L’enfant a aussi besoin de temps, de soutien afin de pouvoir faire un travail indispensable de deuil, d’exprimer ce qu’il a vécu, avant toute nouvelle projection dans l’avenir.

Les Philippines ont ratifié depuis longtemps la convention de La Haye du 29 mai 1993 sur la protection des enfants et la coopération en matière d’adoption internationale. Leur Autorité centrale saura rechercher en temps voulu les solutions les meilleures pour les enfants qui seraient vraiment en situation de délaissement.

Pour rappel, suite au tsunami qui a déferlé sur l’Asie du sud-est en décembre 2004, des pays comme le Sri Lanka ou la Thaïlande ont suspendu les adoptions pendant plus d’un an, mettant tout en œuvre pour favoriser la réunification des familles dispersées par les effets de la catastrophe.

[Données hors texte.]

Source: Rummagene, which extracts columns of genes from supplementary tables. Genes are given as human symbols even where the study used another organism, and not in the table's order.

Genes (6): C2, C3, C4A, C5, C6, C7
Column: mmc1.docx-1-Cluster

Genes (5): C2, C3, C4A, C5, C6
Column: mmc1.docx-2-Cluster

Genes (7): AKT1, CDKN1A, CDKN1B, KRAS, STAT1, STAT3, TGFB1
Column: mmc1.docx-4-Gene_name

Genes (6): AKT1, EIF2AK3, NFKB1, POMC, RAF1, TP53
Column: mmc1.docx-5-Gene_name

Paper: PMC11252521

Très peu d’enfants ont été déclarés adoptables car n’ayant vraiment personne pour les prendre en charge.

Les adoptions ont également été suspendues en Haïti après le séisme de janvier 2010 : les enfants évacués dans les mois qui ont suivi avaient été déclarés adoptables avant le séisme et déjà apparentés avec des familles à l’étranger.

Pour certains ici en France, ces événements vont plus particulièrement faire écho. Outre la communauté philippine, ce sont près de 400 enfants nés aux Philippines qui ont été adoptés par des familles vivant en France ces 30 dernières années: les plus grands ont la trentaine, les plus jeunes moins de dix ans. Des jeunes adultes, des adolescents, des enfants, leurs parents et frères et sœurs, sont meurtris par les images de la catastrophe qui s’abat sur le pays de naissance des uns qui est devenu un pays de cœur pour toute la famille. Nous souhaitons leur faire part de toute notre sympathie, nous partageons leur désarroi. Nous savons combien cela peut être douloureux pour des enfants vivant ici de penser à ceux qu’ils ont laissés là-bas et de s’interroger sur ce qui a pu leur advenir: parents, frères ou sœurs, oncles ou tantes, grands-parents, familles d’accueil, nourrices, ou camarades d’institution.

Nous pensons aussi aux quelques familles qui pourraient être en procédure d’adoption aux Philippines (où 16 enfants ont été adoptés en 2012), qui avait fixé un moratoire pour limiter le nombre de dossiers: outre les opérateurs par lesquelles elles menaient leurs procédures, elles peuvent trouver du soutien auprès de leur association départementale EFA ou appeler sur la ligne d’écoute EFA: 0810 00 21 01.

Et nous pensons aussi aux enfants arrivés d’Haïti en 2010, à d’autres enfants ayant traversé d’immenses difficultés, chez qui les images qui tournent en boucle peuvent réactiver des souvenirs douloureux et réveiller des blessures.